CT Construct #3:  Algorithmic Analysis

Students will learn that by constructing algorithms that iteratively process data, and whose logic is based on the results of previous steps in the processing, we can build the algorithms to do exploratory data analysis, for example using constructs such as decision trees and multi-dimensional scaling. These are algorithms that have informal descriptions and whose understanding will provide the students both with key analytical tools, as well as with the insight into how those tools work. The students will learn that data is not just about one-shot (if complex) mathematical functions applied to data, but rather about algorithmically defined programs that branch and loop over the data to extract knowledge.

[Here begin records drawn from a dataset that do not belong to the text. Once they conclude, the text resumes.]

# Pantothenate and CoA biosynthesis - Rattus norvegicus (rat)
KEGG pathway rno00770
Organism: Rattus norvegicus (rat) (Eukaryotes > Animals > Mammals > Rodents)
Class: Metabolism > Metabolism of cofactors and vitamins

[Coenzyme A biosynthesis, pantothenate => CoA (module M00120, complete in this genome)]
(1) Pantothenate => D-4'-Phosphopantothenate. ATP + Pantothenate <=> ADP + D-4'-Phosphopantothenate (R03018, EC 2.7.1.33). Catalysed by type II pantothenate kinase: Pank1 (294088), Pank2 (296167), Pank3 (360511).
(2) D-4'-Phosphopantothenate => (R)-4'-Phosphopantothenoyl-L-cysteine. ATP + D-4'-Phosphopantothenate + L-Cysteine <=> AMP + Diphosphate + (R)-4'-Phosphopantothenoyl-L-cysteine (R04230, EC 6.3.2.51). Catalysed by phosphopantothenate---cysteine ligase (ATP): Ppcs (298490).
(3) (R)-4'-Phosphopantothenoyl-L-cysteine => Pantetheine 4'-phosphate. (R)-4'-Phosphopantothenoyl-L-cysteine <=> Pantetheine 4'-phosphate + CO2 (R03269, EC 4.1.1.36). Catalysed by phosphopantothenoylcysteine decarboxylase: Ppcdc (363069).
(4) Pantetheine 4'-phosphate <=> Dephospho-CoA. ATP + Pantetheine 4'-phosphate <=> Diphosphate + Dephospho-CoA (R03035, EC 2.7.7.3). Catalysed by phosphopantetheine adenylyltransferase / dephospho-CoA kinase: Coasy (287711).
(5) Dephospho-CoA => CoA. ATP + Dephospho-CoA <=> ADP + CoA (R00130, EC 2.7.1.24). Catalysed by phosphopantetheine adenylyltransferase / dephospho-CoA kinase: Coasy.

[Pyrimidine degradation, uracil => beta-alanine, thymine => 3-aminoisobutanoate (module M00046, complete in this genome)]
(1) Uracil <=> 5,6-Dihydrouracil. 5,6-Dihydrouracil + NADP+ <=> Uracil + NADPH + H+ (R00978, EC 1.3.1.2). Catalysed by dihydropyrimidine dehydrogenase (NADP+): Dpyd (81656).
(2) 5,6-Dihydrouracil => 3-Ureidopropionate. 5,6-Dihydrouracil + H2O <=> 3-Ureidopropionate (R02269, EC 3.5.2.2). Catalysed by dihydropyrimidinase: Dpys (65135).
(3) 3-Ureidopropionate => beta-Alanine. 3-Ureidopropionate + H2O <=> beta-Alanine + CO2 + Ammonia (R00905, EC 3.5.1.6). Catalysed by beta-ureidopropionase: Upb1 (116593).
(4) New starting compound: Thymine => (R)-5,6-Dihydrothymine. (R)-5,6-Dihydrothymine + NADP+ <=> Thymine + NADPH + H+ (R01415, EC 1.3.1.2). Catalysed by dihydropyrimidine dehydrogenase (NADP+): Dpyd.
(5) (R)-5,6-Dihydrothymine => (R)-3-Ureidoisobutyrate. (R)-5,6-Dihydrothymine + H2O <=> (R)-3-Ureidoisobutyrate (R03055, EC 3.5.2.2). Catalysed by dihydropyrimidinase: Dpys.
(6) (R)-3-Ureidoisobutyrate => (R)-3-Amino-2-methylpropanoate. (R)-3-Ureidoisobutyrate + H2O <=> (R)-3-Amino-2-methylpropanoate + CO2 + Ammonia (R04666, EC 3.5.1.6). Catalysed by beta-ureidopropionase: Upb1.

[Further reactions]
- L-Valine <=> 3-Methyl-2-oxobutanoic acid. L-Valine + 2-Oxoglutarate <=> 3-Methyl-2-oxobutanoic acid + L-Glutamate (R01214, EC 2.6.1.42). Catalysed by branched-chain amino acid aminotransferase: Bcat1 (29592), Bcat2 (64203).
- L-Aspartate => beta-Alanine. L-Aspartate <=> beta-Alanine + CO2 (R00489, EC 4.1.1.11). Catalysed by sulfinoalanine decarboxylase / aspartate 1-decarboxylase: Gadl1 (367181), Csad (60356).
- 3-Aminopropanal => beta-Alanine. 3-Aminopropanal + NAD+ + H2O <=> beta-Alanine + NADH + H+ (R00904, EC 1.2.1.3). Catalysed by aldehyde dehydrogenase (NAD+): Aldh2 (29539), Aldh1b1 (298079), Aldh3a2 (65183).
- Pantetheine 4'-phosphate <=> Dephospho-CoA. Dephospho-CoA + H2O <=> Pantetheine 4'-phosphate + AMP (R03036, EC 3.6.1.9). Catalysed by ectonucleotide pyrophosphatase/phosphodiesterase family member 1/3: Enpp3 (54410), Enpp1 (85496).
- CoA + Apo-[acyl-carrier protein] => Acyl-carrier protein + Adenosine 3',5'-bisphosphate. CoA + Apo-[acyl-carrier protein] <=> Adenosine 3',5'-bisphosphate + Acyl-carrier protein (R01625, EC 2.7.8.-). Catalysed by 4'-phosphopantetheinyl transferase: Aasdhppt (300328).
- Pantetheine => Pantetheine 4'-phosphate. ATP + Pantetheine <=> ADP + Pantetheine 4'-phosphate (R02971, EC 2.7.1.33). Catalysed by type II pantothenate kinase: Pank1, Pank2, Pank3.
- Pantetheine => Pantothenate. Pantetheine + H2O <=> Pantothenate + Cysteamine (R02973, EC 3.5.1.92). Catalysed by pantetheine hydrolase: Vnn1 (29142), Vnn3 (498992).
- N-((R)-Pantothenoyl)-L-cysteine => (R)-4'-Phosphopantothenoyl-L-cysteine. ATP + N-((R)-Pantothenoyl)-L-cysteine <=> ADP + (R)-4'-Phosphopantothenoyl-L-cysteine (R04391, EC 2.7.1.33). Catalysed by type II pantothenate kinase: Pank1, Pank2, Pank3.

[Compounds on the map]
CoA; Pyruvate; L-Aspartate; Adenosine 3',5'-bisphosphate; L-Cysteine; beta-Alanine; Uracil; 3-Methyl-2-oxobutanoic acid; L-Valine; Acyl-carrier protein; 5,6-Dihydrouracil; (R)-Pantoate; Spermine; Pantetheine; Pantothenate; Dephospho-CoA; 2-Dehydropantoate; (R)-4-Dehydropantoate; (R)-3,3-Dimethylmalate; Pantetheine 4'-phosphate; 3-Ureidopropionate; D-4'-Phosphopantothenate; Apo-[acyl-carrier protein]; N-((R)-Pantothenoyl)-L-cysteine; (R)-2,3-Dihydroxy-3-methylbutanoate; (R)-4'-Phosphopantothenoyl-L-cysteine; 3-Aminopropanal; Pantothenol; (S)-2-Acetolactate; (R)-4-Phosphopantoate

[Modules complete in this genome]
- Pyrimidine degradation, uracil => beta-alanine, thymine => 3-aminoisobutanoate (M00046)
- Coenzyme A biosynthesis, pantothenate => CoA (M00120)

[Related pathways]
- Glycolysis / Gluconeogenesis; Pyrimidine metabolism; Alanine, aspartate and glutamate metabolism; Cysteine and methionine metabolism; Arginine and proline metabolism; beta-Alanine metabolism; Propanoate metabolism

Each of the Participatory Sensing data collection campaigns provides learning opportunities around the issues of data formats/representation, modes of data collection, and algorithmic analysis:

Data Format and Representation

For example, recycling, safety, asthma, stress/chill, and daily habits will be centered around tagged images, while transportation, and exercise, center around activity traces. This gives us the opportunity to talk about the different ways we represent images, text, and location time series, and the different ways we manage and process the data. The fact that the campaigns have multiple types of data lets us use those differences to understand how format and representation play an important role in computing systems.

Modes of Data Collection

Many of the studies present opportunities for both hypothesis driven and exploratory modes of data collection. This gives us the opportunity to within any one context concretely compare and contrast the differences in modalities. Take transportation, as an example. Students can do an exploratory exercise looking at how students in their class get to and from school and then investigate the data for correlations, trends, and clustering as to the patterns of transport and available demographic information (eg, you might find how things vary with the students subject matter of interest, number of siblings, whether they have a drivers license, and so forth.) Or one can present a hypothesis driven approach where you explore the extent to which mode of transportation trends toward independent transport differently for different genders. Similar contrasts can be presented across the environmental and personal campaigns. For example, a student might explore the relationship between sleep patterns during the week and exercise on the weekend, with the hypothesis that lack of sleep during the week contributes to reduced physical activity on the weekend. Alternatively, a student might run a broader diary of self-monitoring and then use exploratory tools to look for more complex or subtle relationships between parameters and over longer timescales.

Algorithmic Analysis

Within each of those campaigns there will be opportunities to both do direct analysis and then follow it with algorithmic analysis in order to expose more complex and telling relationships. For example, students might be taught how to construct a decision tree to process and classify GPS time series into activities, such as still, driving, and walking. The power of introducing decision trees is that they have a graphical as well as a predictive structure and students will be able to relate their intuition to the algorithms and mathematics behind it; students can look at the structure and details of the decision tree and build an understanding for the algorithm. Like the game of 20 questions, a decision tree is a series of splittings: the first split might be whether the person’s speed is greater than 25 miles an hour or not; a second might be whether they are near a freeway; a third might be based on what the person was doing in the previous time-slot, and so forth.  Such algorithmic analysis is at the heart of data practices, modeling and many other aspects of modern computer science. In this context students will see how it relates to important environmental and personal issues, and how it gets applied to very personal instantiations of that data.